Aurora Cannabis, Cronos, and Aphria are spending heaps to expand operations abroad, but investors are expecting a majority of sales to come from their domestic market in the years ahead. Despite finishing September with a strong balance sheet, Aurora's sales haven't kept up with rapidly expanding operating expenses. That means investors can expect another value-diluting share offering if legal Canadian marijuana sales don't perform as well as they have in U.S. states that legalized adult-use sales years ago.

Cannabis in a mason jar and cash money.

Image source: Getty Images.

Central planning vs. free market economics

In the U.S., state governments don't set wholesale prices that producers can offer at dispensaries, but that's the plan in Canada. Centrally planned markets don't have a terrific track record, and these producers could have a hard time moving half the cannabis they'll be capable of growing in another year. 

Many U.S. investors fail to appreciate just how freely Canada's illicit marijuana market is running these days. In 2017, just 18,637 of Canadians were charged with pot-related offenses, compared with 10,327 marijuana charges that hit Colorado courts in 2012. In other words, U.S. citizens in Colorado were four times more likely than Canadians to be charged with a marijuana-related crime during the year cannabis became legal in their respective homes. 

Following the legalization of possession, Canadian authorities are even more hesitant to pour limited resources into chasing marijuana-related lawbreakers. Unfortunately for these producers, there could be a lot of them.

They call it "weed" for a reason 

Aurora thinks its high-tech Aurora Sky facility can reduce the cash cost of producing cannabis to below CA$1 per gram next year. That could make it the lowest-cost producer in the country, but it's important to remember why it's called weed in the first place. 

Experience, a spare room, and a couple thousand Canadian dollars' worth of readily available equipment are all a hobbyist needs to grow a few kilograms of top-quality cannabis annually. Unless Canada also raises its relatively cheap residential electricity rates, neighborhood entrepreneurs with spare time will be happy to undercut licensed dispensaries. 

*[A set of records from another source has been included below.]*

Path2Models BMID000000142260: Fatty acid degradation
Organism: Candidatus Nitrosopumilus koreensis AR1
4 reactions and 4 genes.
The model assigns no subsystems; reactions are grouped by the KEGG pathway of their KEGG reaction. Arrows are two-way because the pipeline did not curate directions.

reaction | equation | compartment | EC | gene rule | PMID
butanoyl-CoA:acetyl-CoA C-butanoyltransferase | CoA + 3-oxohexanoyl-CoA <=> acetyl-CoA(4-) + butanoyl-CoA | intracellular | 2.3.1.155, 2.3.1.16, 2.3.1.9 | NKOR_RS08820 [NKOR_08875] | -
Acetyl-CoA:acetyl-CoA C-acetyltransferase | CoA + acetoacetyl-CoA(4-) <=> 2 acetyl-CoA(4-) | intracellular | 2.3.1.16, 2.3.1.9 | NKOR_RS08820 [NKOR_08875] | -
primary_alcohol:NAD+ oxidoreductase | H(+) + NADH(2-) + aldehyde <=> NAD(+) + a primary alcohol | intracellular | 1.1.1.1, 1.1.1.71 | NKOR_RS02680 [NKOR_02700] or NKOR_RS06775 [NKOR_06810] | -
(S)-3-Hydroxybutanoyl-CoA hydro-lyase | H2O + crotonoyl-CoA(4-) <=> (S)-3-hydroxybutanoyl-CoA(4-) | intracellular | 4.2.1.-, 4.2.1.116, 4.2.1.17, 4.2.1.55 | NKOR_RS07310 [NKOR_07370] | -

Genes: NKOR_RS08820, NKOR_RS02680, NKOR_RS06775, NKOR_RS07310
- Phosphate + Xanthosine <-> Alpha-D-Ribose 1-phosphate + Xanthine in the cytosol. Purine-nucleoside phosphorylase (Xanthosine) (EC 2.4.2.1), encoded by YP_001328997.1.
- Adenosine + Phosphate <-> Adenine + Alpha-D-Ribose 1-phosphate in the cytosol. Purine-nucleoside phosphorylase (Adenosine) (EC 2.4.2.1), encoded by YP_001328997.1.
- Adenine + 5-Phospho-alpha-D-ribose 1-diphosphate -> AMP + Diphosphate in the cytosol. Adenine phosphoribosyltransferase (EC 2.4.2.8), encoded by YP_001327937.1 or YP_001328206.1.
- Deoxyadenosine + Phosphate <-> 2-Deoxy-D-ribose 1-phosphate + Adenine in the cytosol. Purine-nucleoside phosphorylase (Deoxyadenosine) (EC 2.4.2.1), encoded by YP_001328997.1.
- Deoxyuridine + Phosphate <-> 2-Deoxy-D-ribose 1-phosphate + Uracil in the cytosol. Deoxyuridine phosphorylase (EC 2.4.2.4), encoded by YP_001328997.1 or YP_001328998.1.
- Deoxyguanosine + Phosphate <-> 2-Deoxy-D-ribose 1-phosphate + Guanine in the cytosol. Purine-nucleoside phosphorylase (Deoxyguanosine) (EC 2.4.2.4), encoded by YP_001328997.1.
- Deoxyinosine + Phosphate <-> 2-Deoxy-D-ribose 1-phosphate + Hypoxanthine in the cytosol. Purine-nucleoside phosphorylase (Deoxyinosine) (EC 2.4.2.4), encoded by YP_001328997.1.
- Phosphate + Thymidine <-> 2-Deoxy-D-ribose 1-phosphate + Thymine in the cytosol. Thymidine phosphorylase (EC 2.4.2.4), encoded by YP_001328998.1.
- Hypoxanthine + 5-Phospho-alpha-D-ribose 1-diphosphate -> IMP + Diphosphate in the cytosol. Hypoxanthine phosphoribosyltransferase (Hypoxanthine) (EC 2.4.2.8), encoded by YP_001327067.1 or YP_001328206.1.
- Inosine + Phosphate <-> Hypoxanthine + Alpha-D-Ribose 1-phosphate in the cytosol. Purine-nucleoside phosphorylase (Inosine) (EC 2.4.2.15), encoded by YP_001328997.1.
- Guanosine + Phosphate <-> Guanine + Alpha-D-Ribose 1-phosphate in the cytosol. Purine-nucleoside phosphorylase (Guanosine) (EC 2.4.2.15), encoded by YP_001328997.1.
- Guanine + H+ + H2O -> Ammonium + Xanthine in the cytosol. Guanine deaminase (EC 3.5.4.3), encoded by YP_001313227.1 or YP_001313356.1.
- H2O + NAD+ + Xanthine -> H+ + NADH + Urate in the cytosol. Xanthine dehydrogenase (EC 1.17.1.4), encoded by YP_001314060.1 or YP_001327162.1 or (YP_001313351.1 and YP_001313352.1).
- 5-Phospho-alpha-D-ribose 1-diphosphate + Xanthine -> Diphosphate + Xanthosine 5'-phosphate in the cytosol. Xanthine phosphoribosyltransferase (EC 2.4.2.8), encoded by YP_001327067.1 or YP_001328206.1.
- H2O + Xanthosine 5'-phosphate -> Phosphate + Xanthosine in the cytosol. 5'-nucleotidase (XMP) (EC 3.1.3.5), encoded by YP_001328355.1.
- H2O + Xanthosine -> D-Ribose + Xanthine in the cytosol. Xanthosine hydrolase (EC 3.2.2.1), encoded by YP_001313341.1 or YP_001325745.1.
- Guanine + 5-Phospho-alpha-D-ribose 1-diphosphate -> GMP + Diphosphate in the cytosol. Guanine phosphoribosyltransferase (EC 2.4.2.8), encoded by YP_001327067.1 or YP_001328206.1.
- ATP + GMP <-> ADP + GDP in the cytosol. Guanylate kinase (GMP:ATP) (EC 2.7.4.8), encoded by YP_001326450.1.
- GMP + H2O -> Guanosine + Phosphate in the cytosol. 5'-nucleotidase (GMP) (EC 3.1.3.5), encoded by YP_001328355.1.
- H+ + NADH + O2 + Uracil -> NAD+ + Ureidoacrylate peracid in the cytosol. Pyrimidine oxygenase, encoded by (YP_001312951.1 and YP_001314562.1) or (YP_001312951.1 and YP_001314635.1) or (YP_001312951.1 and YP_001327166.1).
- H2O + Ureidoacrylate peracid -> Carbamate + H+ + Peroxyaminoacrylate in the cytosol. Peroxyureidoacrylate hydrolase (EC 3.5.1.110), encoded by YP_001312406.1.
- Carbamate + 2 H+ -> CO2 + Ammonium in the cytosol. Carbamate deaminase (EC 4.2.1.104), encoded by spontaneous.
- NADH + Peroxyaminoacrylate -> 3-Aminoacrylate + H2O + NAD+ in the cytosol. Peroxyaminoacrylate reductase, encoded by YP_001312487.1 or YP_001328691.1.
- 3-Aminoacrylate + H+ + H2O -> Malonate semialdehyde + Ammonium in the cytosol. 3-aminoacrylate hydrolase (EC 3.5.1.-), no gene assigned.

Cannabis oil in front of a Canadian flag.

Image source: Getty Images.

Poor track record

There's a chance that the Canadian government will effectively monitor real prices on the ground so licensed dispensaries -- and, in turn, these three producers -- have a fighting chance. Sadly, a look at the country's 17-year-old medical marijuana program does not inspire confidence.

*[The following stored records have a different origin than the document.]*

Gut microbiome atlas model msp_1495, a genome-scale metabolic model of unclassified Phascolarctobacterium (metagenomic species pangenome msp_1495): subsystems with one or two reactions
The model file names no subsystems; reactions are grouped by the subsystem or pathway that their identifiers have in BiGG, VMH, KEGG or MetaCyc.

(aminomethyl)phosphonate degradation
- H2O + PPi → 2 Phosphate + 2 H+ in the cytosol. Pyrophosphate phosphohydrolase (EC 3.6.1.1), no gene assigned.

C5-Branched dibasic acid metabolism
- L-threo-3-Methylaspartate ⇌ L-Glutamate in the cytosol. L-threo-3-Methylaspartate carboxy-aminomethylmutase (EC 5.4.99.1), no gene assigned.
- H+ + cis-Aconitate → CO2 + Itaconate in the cytosol. cis-Aconitate carboxy-lyase (EC 4.1.1.6), no gene assigned.

superoxide radicals degradation
- 2 O2- → O2 + H2O2 in the cytosol. Superoxide:superoxide oxidoreductase (EC 1.15.1.1), no gene assigned.

Synthesis and degradation of ketone bodies
- HMG-CoA ⇌ Acetyl-CoA + Acetoacetate in the cytosol. (S)-3-Hydroxy-3-methylglutaryl-CoA acetoacetate-lyase (EC 4.1.3.4), no gene assigned.
- Succinyl-CoA + Acetoacetate ⇌ Succinate + Acetoacetyl-CoA in the cytosol. Succinyl-CoA:3-oxo-acid CoA-transferase (EC 2.8.3.5), no gene assigned.

superpathway of chorismate metabolism
- H2O + GTP → Formate + H+ + 7,8-Dihydroneopterin 3'-triphosphate in the cytosol. GTP 7,8-8,9-dihydrolase (EC 3.5.4.16), no gene assigned.

Sulfur metabolism
- H2O + 3-phosphoadenylylsulfate → Phosphate + H+ + APS in the cytosol. 3'-Phospho-5'-adenylyl sulfate 3'(2')-phosphohydrolase (EC 3.1.3.7), no gene assigned.
- H2O + O2 + Sulfite → H2O2 + Sulfate + H+ in the cytosol. Sulfite:oxygen oxidoreductase (EC 1.8.3.1), no gene assigned.

S-methyl-5-thio-alpha-D-ribose 1-phosphate degradation II
- MTTL + O-Acetyl-L-homoserine → Acetate + L-Methionine + H+ in the cytosol. O-Acetyl-L-homoserine acetate-lyase (adding methanethiol) (EC 2.5.1.49, 4.2.99.10), no gene assigned.

Starch and sucrose metabolism
- ATP + Glucose-1-phosphate ⇌ PPi + ADPglucose in the cytosol. ATP:alpha-D-glucose-1-phosphate adenyltransferase (EC 2.7.7.27), no gene assigned.

glycerol degradation V
- Phosphoenolpyruvate + Glycerone → Pyruvate + Glycerone-phosphate in the cytosol. Phosphoenolpyruvate:glycerone phosphotransferase (EC 2.7.1.121), no gene assigned.

Carbon fixation in photosynthetic organisms
- D-fructose-6-phosphate + Glyceraldehyde3-phosphate ⇌ D-Xylulose5-phosphate + D-Erythrose4-phosphate in the cytosol. D-Fructose 6-phosphate:D-glyceraldehyde-3-phosphate glycolaldehyde (EC 2.2.1.1), no gene assigned.
- Sedoheptulose 1,7-bisphosphate ⇌ Glycerone-phosphate + D-Erythrose4-phosphate in the cytosol. Sedoheptulose 1,7-bisphosphate D-glyceraldehyde-3-phosphate-lyase (EC 4.1.2.13), no gene assigned.

Fatty acid elongation
- CoA + 3-Oxohexanoyl-CoA → Acetyl-CoA + Butyryl-CoA in the cytosol. Acetyl-CoA:acetyl-CoA C-acetyltransferase (EC 2.3.1.9, 2.3.1.16), no gene assigned.

Streptomycin biosynthesis
- NADH + H+ + 2-Inosose → NAD + L-Inositol in the cytosol. myo-Inositol:NAD+ 2-oxidoreductase (EC 1.1.1.18), no gene assigned.
- H2O + Inositol 3-phosphate → Phosphate + H+ + L-Inositol in the cytosol. 1D-myo-Inositol 3-phosphate phosphahydrolase (EC 3.1.3.25), no gene assigned.

Inositol phosphate metabolism
- H2O + Inositol 1-phosphate → Phosphate + H+ + L-Inositol in the cytosol. myo-Inositol 1-phosphate phosphahydrolase (EC 3.1.3.25), no gene assigned.
- H2O + Inositol 4-phosphate → Phosphate + H+ + L-Inositol in the cytosol. myo-Inositol 4-phosphate phosphahydrolase (EC 3.1.3.25), no gene assigned.

Aminobenzoate degradation
- H+ + 4-Hydroxybenzoate → CO2 + Phenol in the cytosol. 4-Hydroxybenzoate carboxy-lyase (EC 4.1.1.61), no gene assigned.
- H2O + 4-Nitrophenyl phosphate → Phosphate + H+ + PNP in the cytosol. 4-Nitrophenyl phosphate phosphohydrolase (EC 3.1.3.1, 3.1.3.2, 3.1.3.41), no gene assigned.

superpathway of (Kdo)2-lipid A biosynthesis
- D-Arabinose5-phosphate ⇌ D-Ribulose5-phosphate in the cytosol. D-Arabinose-5-phosphate ketol-isomerase (EC 5.3.1.13), no gene assigned.

L-idonate degradation
- NADH + H+ + 5-Dehydrogluconate → NAD + GLCN in the cytosol. D-Gluconate:NAD+ 5-oxidoreductase (EC 1.1.1.69), no gene assigned.
- NADPH + H+ + 5-Dehydrogluconate → NADP + GLCN in the cytosol. D-Gluconate:NADP+ 5-oxidoreductase (EC 1.1.1.69), no gene assigned.

sedoheptulose bisphosphate bypass
- ATP + Sedoheptulose7-phosphate → ADP + Sedoheptulose 1,7-bisphosphate in the cytosol. ATP:Sedoheptulose 7-phosphate 1-phosphotransferase (EC 2.7.1.11), no gene assigned.

L-lysine biosynthesis I
- Pyruvate + L-Aspartate4-semialdehyde → 2 H2O + H+ + Dihydrodipicolinate in the cytosol. L-Aspartate-4-semialdehyde hydro-lyase (adding pyruvate and (EC 4.2.1.52), no gene assigned.

Phenylpropanoid biosynthesis
- H+ + 4-Coumarate → CO2 + 4-Vinylphenol in the cytosol. phenylacrylic acid decarboxylase (EC 4.1.1.-), no gene assigned.
- H+ + Caffeate → CO2 + 3,4-Dihydroxystyrene in the cytosol. rxn02415 (EC 4.1.1.-), no gene assigned.

Ascorbate and aldarate metabolism
- 2 H2O + NAD + Glucurone → NADH + 3 H+ + D-Glucarate in the cytosol. D-Glucuronolactone:NAD+ oxidoreductase (EC 1.2.1.3), no gene assigned.
- H2O + L-Galactose 1-phosphate → Phosphate + H+ + L-Galactose in the cytosol. rxn07489 (EC 3.1.3.-), no gene assigned.

Benzoate degradation
- H+ + Glutaconyl-1-CoA → CO2 + Crotonyl-CoA in the cytosol. Glutaconyl-1-CoA carboxy-lyase (EC 4.1.1.70), no gene assigned.
- H+ + 4-Carboxymuconolactone ⇌ CO2 + 3-oxoadipate-enol-lactone in the cytosol. 4-Carboxymuconolactone carboxy-lyase (EC 4.1.1.44), no gene assigned.

superpathway of seleno-compound metabolism
- O-Acetyl-L-serine + Selenide ⇌ Acetate + H+ + Selenocysteine in the cytosol. O3-Acetyl-L-serine acetate-lyase (adding hydrogen sulfide) (EC 2.5.1.47), no gene assigned.

Sphingolipid metabolism
- H2O + GM4 → Neu5Ac + Cerebroside in the cytosol. Acylneuraminyl hydrolase (EC 3.2.1.18), no gene assigned.

4-hydroxyphenylacetate degradation
- H+ + 5-Carboxy-2-oxohept-3-enedioate → CO2 + 2-Oxohept-3-enedioate in the cytosol. 5-Oxopent-3-ene-1,2,5-tricarboxylate carboxy-lyase (EC 4.1.1.68), no gene assigned.

poly(ribitol phosphate) wall teichoic acid biosynthesis I (B. subtilis)
- UDP-N-acetyl-D-mannosamine + Undecaprenyl diphospho N-acetyl-glucosamine ⇌ UDP + N-Acetyl-beta-D-mannosaminyl-1,4-N-acetyl-D- glucosaminyldiphosphoundecaprenol in the cytosol. UDP-N-acetyl-D-mannosamine:N-acetyl-beta-D- (EC 2.4.1.187), no gene assigned.

Limonene and pinene degradation
- H2O + NAD + Perillaldehyde → NADH + 2 H+ + Perillic acid in the cytosol. Aldehyde:NAD+ oxidoreductase (EC 1.2.1.3), no gene assigned.

Biosynthesis of ansamycins
- ribose-5-phosphate + Aminofructose 6-phosphate → Sedoheptulose7-phosphate + Iminoerythrose 4-phosphate in the cytosol. sedoheptulose-7-phosphate:D-glyceraldehyde-3-phosphate (EC 2.2.1.1), no gene assigned.

adenosylcobalamin biosynthesis II (aerobic)
- S-Adenosyl-homocysteine + H+ + Precorrin 2 → S-Adenosyl-L-methionine + Precorrin 1 in the cytosol. S-adenosyl-L-methionine:precorrin-1 C-methyltransferase (EC 2.1.1.107), no gene assigned.
- S-Adenosyl-homocysteine + H+ + Precorrin 1 → S-Adenosyl-L-methionine + UroporphyrinogenIII in the cytosol. S-adenosyl-L-methionine:uroporphyrinogen-III C-methyltransferase (EC 2.1.1.107), no gene assigned.

oxalate degradation II
- Oxalate + Formyl-CoA ⇌ Formate + Oxalyl-CoA in the cytosol. formyl-CoA:oxalate CoA-transferase (EC 2.8.3.16), no gene assigned.

superpathway of L-arginine and L-ornithine degradation
- 4-Aminobutanal → H2O + 1-Pyrroline in the cytosol. rxn05118 (EC 2.6.1.82), no gene assigned.

long-chain fatty acid activation
- ATP + CoA + H+ + Myristic acid → PPi + AMP + Myristoyl-CoA in the cytosol. fatty-acid--CoA ligase (tetradecanoate) (EC 6.2.1.3), no gene assigned.

N-Glycan biosynthesis
- GDP-mannose + Dolichyl phosphate ⇌ GDP + Dolichyl phosphate D-mannose in the cytosol. GDPmannose:dolichyl-phosphate O-beta-D-mannosyltransferase (EC 2.4.1.83), no gene assigned.

S-adenosyl-L-methionine cycle I
- S-Ribosylhomocysteine → Homocysteine + 4-5-dihydroxy-2-3-pentanedione in the cytosol. S-(5-deoxy-D-ribos-5-yl)-L-homocysteine homocysteine-lyase (EC 4.4.1.21), no gene assigned.

Ether lipid metabolism
- Acyl-CoA + 1-Alkyl-sn-glycero-3-phosphate → CoA + 2-Acyl-1-alkyl-sn-glycero-3-phosphate in the cytosol. Acetyl-CoA:1-alkyl-sn-glycero-3-phosphate 2-O-acetyltransferase (EC 2.3.1.51), no gene assigned.
- H2O + H+ + Plasmenylethanolamine → Aminoethanol + 2-Acyl-1-(1-alkenyl)-sn-glycero-3-phosphate in the cytosol. rxn07262 (EC 3.1.4.4), no gene assigned.

Glycosphingolipid biosynthesis - ganglio series
- H2O + GM2 → N-Acetyl-D-chondrosamine + GM3 in the cytosol. N-Acetyl-D-galactosaminyl-(N-acetylneuraminyl)-D-galactosyl-D- (EC 3.2.1.52), no gene assigned.

Penicillin and cephalosporin biosynthesis
- H2O + Penam → H+ + Penicilloic acid in the cytosol. Penicillin hydrolase (EC 3.5.2.6), no gene assigned.

UREA CYCLE
- 2 ATP + NH3 + H2CO3 → 2 ADP + Phosphate + H+ + Carbamoylphosphate in the cytosol. rxn07456 (EC 6.3.5.5), no gene assigned.

vancomycin resistance I
- H2O + Ala-Ala ⇌ 2 D-Alanine in the cytosol. D-Ala-D-Ala dipeptidase (EC 3.4.13.22, 3.4.17.14), no gene assigned.

Biosynthesis of unsaturated fatty acids
- NADPH + H+ + 3-Oxostearoyl-CoA → NADP + 3-Hydroxystearoyl-CoA in the cytosol. rxn07573 (EC 1.1.1.-), no gene assigned.

enterobacterial common antigen biosynthesis
- UDP-N-acetylglucosamine + Undecaprenylphosphate ⇌ UMP + Undecaprenyl diphospho N-acetyl-glucosamine in the cytosol. UDP-N-acetylglucosamine:undecaprenylphosphate N-acetylglucosamine -1-phosphate transferase (EC 2.7.8.33), no gene assigned.

superpathway of fatty acid biosynthesis II (plant)
- NADH + H+ + (2E)-Hexadecenoyl-[acp] → NAD + Palmitoyl-ACP in the cytosol. enoyl-[acyl-carrier-protein] reductase (NADH) (n-C16:0) (EC 1.3.1.9), no gene assigned.

superpathway of branched chain amino acid biosynthesis
- NADPH + H+ + 2-Aceto-2-hydroxybutanoate → NADP + 2,3-Dihydroxy-3-methylvalerate in the cytosol. ketol-acid reductoisomerase (2-Acetolactate) (EC 1.1.1.86), no gene assigned.

superpathway of phospholipid biosynthesis I (bacteria)
- Glycerol-3-phosphate + strcoa → CoA + 1-octadecanoyl-sn-glycerol 3-phosphate in the cytosol. stearoyl-glycerol-3-phosphate O-acyltransferase (EC 2.3.1.15), no gene assigned.

Drug metabolism - cytochrome P450
- H2O + Monoethylglycinexylidide ⇌ H+ + 2,6-DMA + N-Ethylglycine in the cytosol. Monoethylglycinexylidide amidohydrolase (EC 3.1.1.1), no gene assigned.

ketogluconate metabolism
- NADP + L-Sorbosonate ⇌ NADPH + H+ + 2,5-diketo-D-gluconate in the cytosol. 2-dehydro-L-idonate:NADP+ 5-oxidoreductase (EC 1.1.1.274), no gene assigned.

ATP biosynthesis
- ADP [cytosol] + Phosphate [cytosol] + 4 H+ [extracellularC] → H2O [cytosol] + ATP [cytosol] + 3 H+ [cytosol]. ATP synthase (four protons for one ATP) (periplasm) (EC 3.6.3.14, 7.1.2.2), no gene assigned.

L-leucine degradation I
- ADP + Phosphate + Isovaleryl-CoA → ATP + CoA + Isovaleric acid in the cytosol. 4-Methyl-2-oxopentanoate:NAD+ oxidoreductase (EC 1.2.1.25), no gene assigned.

In Canada, the number of medical patients didn't reach 200,000 until 2017, which worked out to around 0.5% of the population. For comparison, consider the state of Michigan, which legalized medical marijuana around seven years after Canada. At the end of fiscal 2016, around 2.2% of Michigan residents had their medical marijuana license, despite federal laws that say they're all criminals.

Not worth the risk

Aphria Inc. is the most reasonably priced stock among these three and it's still a $1.2 billion company that recorded just $34 million in sales over the past year. Aurora Cannabis has been trading at 51 times total revenue over the past year, and Cronos Group shares trade at a whopping 217 times trailing sales. 

It's hard to imagine legal marijuana sales during Canada's first couple of years will outshine California's performance, but investors buying these stocks at recent prices will almost certainly suffer losses if that doesn't happen. That makes these stocks ones to avoid for now.